Vorteil 1 liegt auf der Hand: Eine plötzliche Abwahl, wie sie jetzt Overwiening zum Verhängnis wurde, gibt es nicht mehr. Überraschungen wären von vornherein ausgeschlossen, weil man im gegenseitigen Unterhaken quasi noch mehr ineinander verzahnt ist. Wenn einer scheitert, scheitern alle. Hat fast schon was von den Musketieren.

Vorteil 2: Alle Angelegenheiten werden von denselben Köpfen ausgeknobelt, Gesamtvorstand, Geschäftsführender Vorstand, Mitgliederversammlung waren gestern. Die Abda ist die Abda. Basta.

Vorteil 3: Defizite, etwa rhetorischer Natur, lassen sich besser ausgleichen.

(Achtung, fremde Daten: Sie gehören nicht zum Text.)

Hist1h2bo
Organism: Rattus norvegicus (translated from human by orthology)
Identifier: A0A0G2JXI9

Regulation collected from pathway and interaction resources:
- Akt1 (RAC-alpha serine/threonine-protein kinase) acts on Hist1h2bo [HPRD, PhosphoPoint, PhosphoSite; PMID 9973250, 23882029, 24522204]
- Msl1 inhibits Hist1h2bo [HINT, SIGNOR; PMID 24837678, 35271311, 21726816]
- Msl2 inhibits Hist1h2bo [HINT, SIGNOR; PMID 21726816, 24837678, 35271311]
- A6KID6 activates Hist1h2bo [HINT, Wang; PMID 12626569, 35271311]
- Stk4 acts on Hist1h2bo [BioGRID, HINT, dbPTM; PMID 12757711, 21572393]
- Aurkb (Aurora kinase B) acts on Hist1h2bo [PhosphoSite; PMID 22267324]
- Dyrk2 acts on Hist1h2bo [HPRD, PhosphoPoint; PMID 9748265]
- Irf1 activates Hist1h2bo [SPIKE; PMID 19129219]
- Signalling regulators without a cited paper, each activates Hist1h2bo: A0A8I5ZS13, Hdac1, Hdac10, Hdac11, Hdac3, Hdac4, Hdac5, Hdac6, Hdac8, Hdac9, Mapk8, Paf1 [Wang]
- Signalling regulators without a cited paper, each acts on Hist1h2bo: Prkaca, Prkx [PhosphoSite, phosphoELM]
- Pou2f1 regulates transcription of Hist1h2bo [FANTOM4, JASPAR, ReMap, RegNetwork, TRED, TRRUST, DoRothEA confidence B; PMID 10064132, 2007132]
- A0A0G2JSI8 regulates transcription of Hist1h2bo [DoRothEA-reviews, HTRIdb, DoRothEA confidence A; PMID 20610535]
- Foxp3 regulates transcription of Hist1h2bo [HTRIdb; PMID 20554955]
- Myc (Myc proto-oncogene protein) induces transcription of Hist1h2bo [HTRI, HTRIdb, RegNetwork, TRED, DoRothEA confidence D; PMID 12747840]
- Transcription factors without a cited paper, each regulates transcription of Hist1h2bo: E2f4 [ENCODE-proximal, PAZAR, ReMap, RegNetwork, TRED, DoRothEA confidence A]
- Binding partners, no direction known: A6IHE1 [HINT, HPRD; PMID 12628926, 15601853]; Brd7 [HINT, HPRD; PMID 12489984, 35271311]; H4c2; Hist1h4m; H4c16 [HINT, Wang; PMID 14578449, 33073403, 33463726, 35271311, 36991118, 37327775, 38267599, 38478295]; Hira [Lit-BM-17, MPPI; PMID 9710638]; Kpna1 [HPRD, SPIKE; PMID 11824786, 16713569]; Map4k4 [SPIKE; PMID 20936779]; Mecp2 [BioGRID, HINT; PMID 21278419, 35271311]; Nap1l4 [HINT, HPRD; PMID 35271311, 9325046]; Rad51b [HPRD, SPIKE; PMID 14595808]; Rcc1 [HINT, HPRD; PMID 20347844, 35271311, 11375490]; Sap30 [HINT, HPRD; PMID 19015240, 9651585]; Tcf20 [BioGRID, HINT; PMID 22081970, 35271311]
244447 (GEMsforTrophicLevels): Alanine, aspartate and glutamate metabolism
Organism: Cynoglossus semilaevis
39 reactions and 42 genes.

- 1-pyrroline-5-carboxylate + 2 H2O + NAD+ => glutamate + H+ + NADH in the mitochondria. HMR_3822 (EC 1.5.1.12), encoded by aldh4a1.
- AKG + 2 H+ + NADH + NH3 <=> glutamate + H2O + NAD+ in the mitochondria. HMR_3802 (EC 1.4.1.3), encoded by glud1b. PMID 11254391, 3377777.
- AKG + 2 H+ + NADPH + NH3 <=> glutamate + H2O + NADP+ in the mitochondria. HMR_3804 (EC 1.4.1.3), encoded by glud1b. PMID 11254391, 3377777.
- AKG + aspartate <=> glutamate + OAA in the mitochondria. HMR_3827 (EC 2.6.1.1), encoded by LOC103378881. PMID 3207426, 7499788, 7719646.
- 4-aminobutyrate + AKG <=> glutamate + succinate semialdehyde in the mitochondria. HMR_4693 (EC 2.6.1.19), encoded by abat.
- H2O + NADP+ + succinate semialdehyde => 2 H+ + NADPH + succinate in the mitochondria. HMR_4287 (EC 1.2.1.16), encoded by ldha. PMID 4066712, 7814412.
- H2O + NAD+ + succinate semialdehyde => 2 H+ + NADH + succinate in the mitochondria. HMR_4285 (EC 1.2.1.24, 1.2.1.16), encoded by aldh5a1 or kiaa0319. PMID 3190233, 656447, 7616245, 7814412.
- H+ + NADH + succinate semialdehyde => NAD+ + 4-Hydroxy-Butyrate in the mitochondria. Formation of 4-Hydroxy-Butyrate (EC 2.3.1.9), no gene assigned. PMID 9553943, 3126356.
- GSSG + H+ + NADPH => 2 GSH + NADP+ in the mitochondria. HMR_3870 (EC 1.8.1.7), encoded by gsr. PMID 10708558, 10781871, 1154381, 12821209, 237922, 3003504, 31912, 4380255, 6170346, 8981046, 9621574.
- 2 ATP + CO2 + H2O + NH3 => 2 ADP + carbamoyl-phosphate + 2 H+ + Pi in the mitochondria. HMR_3873 (EC 6.3.4.16), encoded by cps1. PMID 15897806, 175068, 2893372, 3886433, 4347313, 7248316.
- 2 ATP + HCO3- + NH3 => 2 ADP + carbamoyl-phosphate + H+ + Pi in the mitochondria. HMR_8654 (EC 6.3.4.16), encoded by cps1.
- glutamine + H2O => glutamate + H+ + NH3 in the mitochondria. HMR_3892 (EC 3.5.1.2, 3.5.1.38), encoded by LOC103389519 or glsb. PMID 11015561, 11130979, 17267261, 6704422.
- GSSG + H+ + NADPH => 2 GSH + NADP+ in the cytosol. HMR_4118 (EC 1.8.1.7), encoded by gsr. PMID 10708558, 10781871, 1154381, 12821209, 237922, 3003504, 31912, 4380255, 6170346, 8981046, 9621574.
- 5-oxoproline + GSH <=> gamma-glutamylglutathione in the cytosol. HMR_6972 (EC 2.3.2.4), encoded by ENSCSEG00000005617 or ggctb. PMID 2570694, 6150932.
- glutamine + pyruvate => 2-oxoglutaramate + alanine in the mitochondria. HMR_4197 (EC 2.6.1.15, 2.6.1.63), encoded by aadat or LOC103376809. PMID 12850267, 1296212, 3003500, 4762917, 4797019, 4822504, 5059882.
- 2-oxoglutaramate + H2O => AKG + H+ + NH3 in the mitochondria. HMR_4115 (EC 3.5.1.3), encoded by nit2. PMID 3003502, 319948, 4436326, 5114531, 894284.
- 3-sulfinoalanine + AKG + H+ => 3-sulfinylpyruvic acid + glutamate in the mitochondria. HMR_3865 (EC 2.6.1.1, 2.6.1.7), encoded by LOC103378881.
- AKG + tyrosine => 4-hydroxyphenylpyruvate + glutamate in the mitochondria. HMR_6780 (EC 2.6.1.5, 2.6.1.57, 2.6.1.1), encoded by tat or LOC103378881.
- CoA + H+ + N-acetyl-L-asparagine <=> acetyl-CoA + asparagine in the mitochondria. HMR_6968 (EC 2.3.1.1), encoded by nags. PMID 12594532, 12459178.
- acetyl-CoA + aspartate => CoA + H+ + N-acetyl-L-aspartate in the mitochondria. HMR_8626, encoded by aspnat.
- asparagine + H2O => aspartate + H+ + NH3 in the mitochondria. HMR_3862 (EC 3.4.19.5), encoded by aspg or asrgl1.
- H2O + N-acetyl-L-asparagine <=> acetate + asparagine in the cytosol. HMR_6969 (EC 3.5.1.15), encoded by LOC103383512 or aspa. PMID 10837925, 8252036.
- asparagine + H2O => aspartate + H+ + NH3 in the cytosol. HMR_4172 (EC 3.5.1.1, 3.5.1.38), encoded by aspg or asrgl1. PMID 4311065, 4894450.
- aspartate + ATP + citrulline => AMP + argininosuccinate + H+ + PPi in the cytosol. HMR_3811 (EC 6.3.4.5), encoded by ass1. PMID 12055339, 518841, 6194510, 650761, 652976, 7776957.
- arginine + fumarate <=> argininosuccinate in the cytosol. HMR_3813 (EC 4.3.2.1), encoded by asl or crcp. PMID 11092456, 12055339.
- AKG + aspartate <=> glutamate + OAA in the cytosol. HMR_3829 (EC 2.6.1.1), encoded by got1 or ENSCSEG00000012202 or LOC103383201. PMID 3207426, 7499788, 7719646.
- ATP + glutamate + NH3 => ADP + glutamine + Pi in the cytosol. HMR_3890 (EC 6.3.1.2), encoded by glula or lgsn. PMID 11080211, 1356223, 14583610, 16213501, 7595668, 8838581, 9053810.
- glutamine + H2O => glutamate + H+ + NH3 in the cytosol. HMR_9802 (EC 3.5.1.2, 3.5.1.38), encoded by LOC103385580. PMID 11015561, 11130979, 17267261, 6704422.
- AKG + alanine <=> glutamate + pyruvate in the cytosol. HMR_3899 (EC 2.6.1.2), encoded by si:ch211-217a12.1 or gpt. PMID 15663181, 2088925, 454616.
- glutamate + H+ => 4-aminobutyrate + CO2 in the cytosol. HMR_4690 (EC 4.1.1.15), encoded by LOC103392101 or LOC103396248 or gad2.
- (S)-2-aminobutanoate + AKG <=> 2-oxobutyrate + glutamate in the cytosol. HMR_6970 (EC 2.6.1.2), encoded by si:ch211-217a12.1 or gpt. PMID 6820415.
- glutamine + pyruvate => 2-oxoglutaramate + alanine in the cytosol. HMR_4196 (EC 2.6.1.15, 2.6.1.63), encoded by kyat1. PMID 12850267, 1296212, 3003500, 4762917, 4797019, 4822504, 5059882.
- 2-oxoglutaramate + H2O => AKG + H+ + NH3 in the cytosol. HMR_4114 (EC 3.5.1.3), encoded by nit2. PMID 3003502, 319948, 4436326, 5114531, 894284.
- D-alanine <=> alanine in the cytosol. HMR_7642, encoded by plpbp.
- aspartate + ATP + glutamine + H2O => AMP + asparagine + glutamate + H+ + PPi in the cytosol. HMR_3903 (EC 6.3.5.4), encoded by asns. PMID 4216348.
- aspartate => fumarate + H+ + NH3 in the cytosol. HMR_3831 (EC 4.3.1.1), encoded by fh.
- (S)-2-aminobutanoate + 5-oxoproline <=> gamma-L-glutamyl-L-alpha-aminobutyrate in the cytosol. HMR_6971 (EC 2.3.2.4), encoded by ENSCSEG00000005617 or ggctb. PMID 2570694, 6150932.
- D-aspartate + H2O + O2 => H+ + H2O2 + NH3 + OAA in the peroxisome. HMR_7641 (EC 1.4.3.1), encoded by ddo.
- H2O + N-acetyl-L-aspartate => acetate + aspartate in the cytosol. HMR_8628 (EC 3.5.1.15), encoded by LOC103383512 or aspa.

Genes: glud1b, ass1, asl, crcp, aldh4a1, LOC103378881, got1, ENSCSEG00000012202, LOC103383201, fh, aspg, asrgl1, gsr, cps1, glula, lgsn, LOC103389519, glsb, LOC103385580, si:ch211-217a12.1, gpt, asns, nit2, kyat1, aadat, LOC103376809, ldha, LOC103392101, LOC103396248, gad2, abat, tat, nags, LOC103383512, aspa, ENSCSEG00000005617, ggctb, ddo, plpbp, aspnat, aldh5a1, kiaa0319
A KEGG organism pathway
Organism: Hyphomicrobium sp. MC1 (Prokaryotes > Bacteria > Alphaproteobacteria > Hyphomicrobium)

Reaction sequence 1:
(1) Oxaloacetate => Phosphoenolpyruvate. ATP + Oxaloacetate <=> ADP + Phosphoenolpyruvate + CO2 (R00341, EC 4.1.1.49). Catalysed by phosphoenolpyruvate carboxykinase (ATP): pck (HYPMC_0568).
(2) Phosphoenolpyruvate <=> 2-Phospho-D-glycerate. 2-Phospho-D-glycerate <=> Phosphoenolpyruvate + H2O (R00658, EC 4.2.1.11). Catalysed by enolase 1/2/3: eno (HYPMC_1967).
(3) 2-Phospho-D-glycerate <=> 3-Phospho-D-glycerate (R01518, EC 5.4.2.11). Catalysed by 2,3-bisphosphoglycerate-dependent phosphoglycerate mutase: gpmA (HYPMC_4635).
(4) 3-Phospho-D-glycerate <=> 3-Phospho-D-glyceroyl phosphate. ATP + 3-Phospho-D-glycerate <=> ADP + 3-Phospho-D-glyceroyl phosphate (R01512, EC 2.7.2.3). Catalysed by phosphoglycerate kinase: pgk (HYPMC_1903).
(5) 3-Phospho-D-glyceroyl phosphate <=> D-Glyceraldehyde 3-phosphate. D-Glyceraldehyde 3-phosphate + Orthophosphate + NAD+ <=> 3-Phospho-D-glyceroyl phosphate + NADH + H+ (R01061, EC 1.2.1.12). Catalysed by glyceraldehyde 3-phosphate dehydrogenase (phosphorylating): gapA (HYPMC_0995).
(6) D-Glyceraldehyde 3-phosphate <=> Glycerone phosphate (R01015, EC 5.3.1.1). Catalysed by triosephosphate isomerase (TIM): tpiA (HYPMC_1595).
(7) Glycerone phosphate + D-Glyceraldehyde 3-phosphate <=> D-Fructose 1,6-bisphosphate. D-Fructose 1,6-bisphosphate <=> Glycerone phosphate + D-Glyceraldehyde 3-phosphate (R01068, EC 4.1.2.13). Catalysed by fructose-bisphosphate aldolase, class I: HYPMC_0994.
(8) D-Fructose 1,6-bisphosphate => D-Fructose 6-phosphate. D-Fructose 1,6-bisphosphate + H2O <=> D-Fructose 6-phosphate + Orthophosphate (R00762, EC 3.1.3.11). Catalysed by fructose-1,6-bisphosphatase I: cbbF (HYPMC_4373); fructose-1,6-bisphosphatase II / sedoheptulose-1,7-bisphosphatase: glpX (HYPMC_2498).

Reaction sequence 2:
(1) Pyruvate + Thiamin diphosphate => 2-(alpha-Hydroxyethyl)thiamine diphosphate. Pyruvate + Thiamin diphosphate <=> 2-(alpha-Hydroxyethyl)thiamine diphosphate + CO2 (R00014, EC 1.2.4.1). Catalysed by pyruvate dehydrogenase E1 component: aceE (HYPMC_0536).
(2) 2-(alpha-Hydroxyethyl)thiamine diphosphate + Enzyme N6-(lipoyl)lysine <=> [Dihydrolipoyllysine-residue acetyltransferase] S-acetyldihydrolipoyllysine + Thiamin diphosphate (R03270, EC 1.2.4.1). Catalysed by pyruvate dehydrogenase E1 component: aceE.
(3) [Dihydrolipoyllysine-residue acetyltransferase] S-acetyldihydrolipoyllysine <=> Acetyl-CoA + Enzyme N6-(dihydrolipoyl)lysine. Acetyl-CoA + Enzyme N6-(dihydrolipoyl)lysine <=> CoA + [Dihydrolipoyllysine-residue acetyltransferase] S-acetyldihydrolipoyllysine (R02569, EC 2.3.1.12). Catalysed by pyruvate dehydrogenase E2 component (dihydrolipoyllysine-residue acetyltransferase): pdhB (HYPMC_0537).
* Alternative to steps 1-3: Pyruvate => Acetyl-CoA. Pyruvate + CoA + NAD+ <=> Acetyl-CoA + CO2 + NADH + H+ (R00209, EC 1.2.1.104). Catalysed by pyruvate dehydrogenase E1 component: aceE; dihydrolipoyl dehydrogenase: lpdA (HYPMC_0538), lpd (HYPMC_4522); pyruvate dehydrogenase E2 component (dihydrolipoyllysine-residue acetyltransferase): pdhB.
(4) Enzyme N6-(dihydrolipoyl)lysine <=> Enzyme N6-(lipoyl)lysine. Enzyme N6-(dihydrolipoyl)lysine + NAD+ <=> Enzyme N6-(lipoyl)lysine + NADH + H+ (R07618, EC 1.8.1.4). Catalysed by dihydrolipoyl dehydrogenase: lpdA, lpd.

Reaction sequence 3:
(1) alpha-D-Glucose => alpha-D-Glucose 6-phosphate. Polyphosphate + alpha-D-Glucose <=> Polyphosphate + alpha-D-Glucose 6-phosphate (R02189, EC 2.7.1.63). Catalysed by polyphosphate glucokinase: HYPMC_2628.
(2) alpha-D-Glucose 6-phosphate <=> D-Fructose 6-phosphate (R13199, EC 5.3.1.9). Catalysed by glucose-6-phosphate isomerase: HYPMC_3842.
(3) D-Fructose 6-phosphate => D-Fructose 1,6-bisphosphate. Reaction R00756 or R05805. No gene of this genome is placed on this step.
(4) D-Fructose 1,6-bisphosphate <=> Glycerone phosphate + D-Glyceraldehyde 3-phosphate. Reaction R01068 (HYPMC_0994), as in step 7 of reaction sequence 1.
(5) Glycerone phosphate <=> D-Glyceraldehyde 3-phosphate. Reaction R01015 (tpiA), as in step 6 of reaction sequence 1.
(6) D-Glyceraldehyde 3-phosphate <=> 3-Phospho-D-glyceroyl phosphate. Reaction R01061 (gapA), as in step 5 of reaction sequence 1.
(7) 3-Phospho-D-glyceroyl phosphate <=> 3-Phospho-D-glycerate. Reaction R01512 (pgk), as in step 4 of reaction sequence 1.
(8) 3-Phospho-D-glycerate <=> 2-Phospho-D-glycerate. Reaction R01518 (gpmA), as in step 3 of reaction sequence 1.
(9) 2-Phospho-D-glycerate <=> Phosphoenolpyruvate. Reaction R00658 (eno), as in step 2 of reaction sequence 1.
(10) Phosphoenolpyruvate => Pyruvate. ATP + Pyruvate <=> ADP + Phosphoenolpyruvate (R00200, EC 2.7.1.40). Catalysed by pyruvate kinase: pyk (HYPMC_0760).

Further reactions:
* beta-D-Glucose => beta-D-Glucose 6-phosphate. Polyphosphate + beta-D-Glucose <=> Polyphosphate + beta-D-Glucose 6-phosphate (R02187, EC 2.7.1.63). Catalysed by polyphosphate glucokinase: HYPMC_2628.
* alpha-D-Glucose 6-phosphate <=> beta-D-Glucose 6-phosphate (R02739, EC 5.3.1.9). Catalysed by glucose-6-phosphate isomerase: HYPMC_3842.
* alpha-D-Glucose 6-phosphate <=> beta-D-Fructose 6-phosphate (R02740, EC 5.3.1.9). Catalysed by glucose-6-phosphate isomerase: HYPMC_3842.
* Pyruvate <=> Phosphoenolpyruvate. ATP + Pyruvate + Orthophosphate <=> AMP + Phosphoenolpyruvate + Diphosphate (R00206, EC 2.7.9.1). Catalysed by pyruvate, orthophosphate dikinase: ppdK (HYPMC_2978).
* Acetate => Acetyl-CoA. ATP + Acetate + CoA <=> AMP + Diphosphate + Acetyl-CoA (R00235, EC 6.2.1.1). Catalysed by acetyl-CoA synthetase: acs (HYPMC_4808), HYPMC_1937.
* Acetaldehyde <=> Acetate. Acetaldehyde + NAD+ + H2O <=> Acetate + NADH + H+ (R00710, EC 1.2.1.3). Catalysed by aldehyde dehydrogenase (NAD+): HYPMC_0256.
* Acetaldehyde <=> Acetate. Acetaldehyde + NADP+ + H2O <=> Acetate + NADPH + H+ (R00711, EC 1.2.1.-). Catalysed by aldehyde dehydrogenase: aldA (HYPMC_0549).
* Ethanol <=> Acetaldehyde. Ethanol + NADP+ <=> Acetaldehyde + NADPH + H+ (R00746, EC 1.1.1.2). Catalysed by alcohol dehydrogenase (NADP+): yahK (HYPMC_4267).
* Ethanol <=> Acetaldehyde. Ethanol + NAD+ <=> Acetaldehyde + NADH + H+ (R00754, EC 1.1.1.1). Catalysed by alcohol dehydrogenase, propanol-preferring: HYPMC_4040.
* D-Glucose 1-phosphate <=> alpha-D-Glucose 6-phosphate (R00959, EC 5.4.2.2). Catalysed by phosphomannomutase / phosphoglucomutase: HYPMC_2323.
* Ethanol <=> Acetaldehyde. Ethanol + 2 Ferricytochrome c <=> 2 Ferrocytochrome c + Acetaldehyde + 2 H+ (R05198, EC 1.1.2.8). Catalysed by alcohol dehydrogenase (cytochrome c): HYPMC_3750.
* Ethanol <=> Acetaldehyde. Ethanol + 2 Ferricytochrome cL <=> Acetaldehyde + 2 Ferrocytochrome cL + 2 H+ (R09127, EC 1.1.2.7). Catalysed by methanol dehydrogenase (cytochrome c) subunit 1: mxaF (HYPMC_0485); methanol dehydrogenase (cytochrome c) subunit 2: mxaI (HYPMC_0488).

The pathway described above: Glycolysis / Gluconeogenesis - Hyphomicrobium sp. MC1
KEGG pathway hmc00010
Class: Metabolism > Carbohydrate metabolism

Modules complete in this genome:
* Glycolysis, core module involving three-carbon compounds (M00002)
* Gluconeogenesis, oxaloacetate => fructose-6P (M00003)
* Pyruvate oxidation, pyruvate => acetyl-CoA (M00307)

Das Risiko, unpassende Vergleiche zu formulieren, ohne Aussicht auf Rückkehr vom Thema abzuschweifen und pastoraler als so mancher Prediger zu klingen, ist viel geringer, wenn verschiedene Talente zum Einsatz kommen. Einziger Nachteil: Bei Pressekonferenzen sitzen fortan mehr Personen auf dem Podium als im Zuschauerraum. Wobei nach den Erfahrungen der letzten Monaten viele nur den Platz wechseln müssten.

Vorteil 4: Endlich hätten die Apothekerinnen und Apotheker im Ministerium den Auftritt, den sie verdienen. Keine gebückte Haltung mehr am Katzentisch, sondern mit einem 34er-Präsidium könnten alle Plätze am riesigen Konferenztisch angemessen besetzt werden. Schon die Begrüßung aller Gäste würde eine halbe Stunde dauern, am Ende wüssten Lauterbach und sein Stab gar nicht mehr, aus welche Ecke ihnen die nächste schlagfertige Antwort entgegengeworfen wurde. Bämm, bämm, bämm! ApoRG weg, 12 Euro her!

Vorteil 5: Mehr Basis geht faktisch nicht. Wenn 34 Vertreterinnen und Vertreter an der Spitze der Organisation mitreden dürfen, ist am Ende doch jeder irgendwie ein Präsident. Flache Hierarchie, nur umgekehrt.

Vorteil 6: Wenn jeder Präsident ist, kann auch jeder Ehrenpräsident werden. Würde der Dachorganisation der deutschen Apothekerinnen und Apotheker noch mehr Glanz verleihen, als sie ohnehin schon hat.

Vorteil 7: Das Postengeschacher hätte endlich ein Ende. Avoxa, Gedisa, Rechenzentren, Genossenschaften, BFB, ZL und wo es sonst noch Mandate zu verteilen gibt: Endlich könnte jeder ein Stück vom Kuchen abbekommen. Zugegeben, in Sachen Aufwandsentschädigung, Spesen und Sitzungsgelder würde es dann etwas teurer. Dafür winken dem Berufsstand aber auch maximale Erfolge.

Mit Sicherheit gibt es noch zahlreiche weitere Argumente für eine solche Lösung, aber für den Moment wollen wir dafür auf die Kommentarspalte verweisen. Bis zum 16. Januar müssen sich die Standesvertreter einig werden, wie sie ihre Arbeit fortsetzen und vor allem welche Akzente sie setzen wollen. Das gesamte gesundheitspolitische Berlin wartet gespannt darauf. Aber erst mal ist Weihnachten. Beziehungsweise dritter Advent. Schönes Wochenende!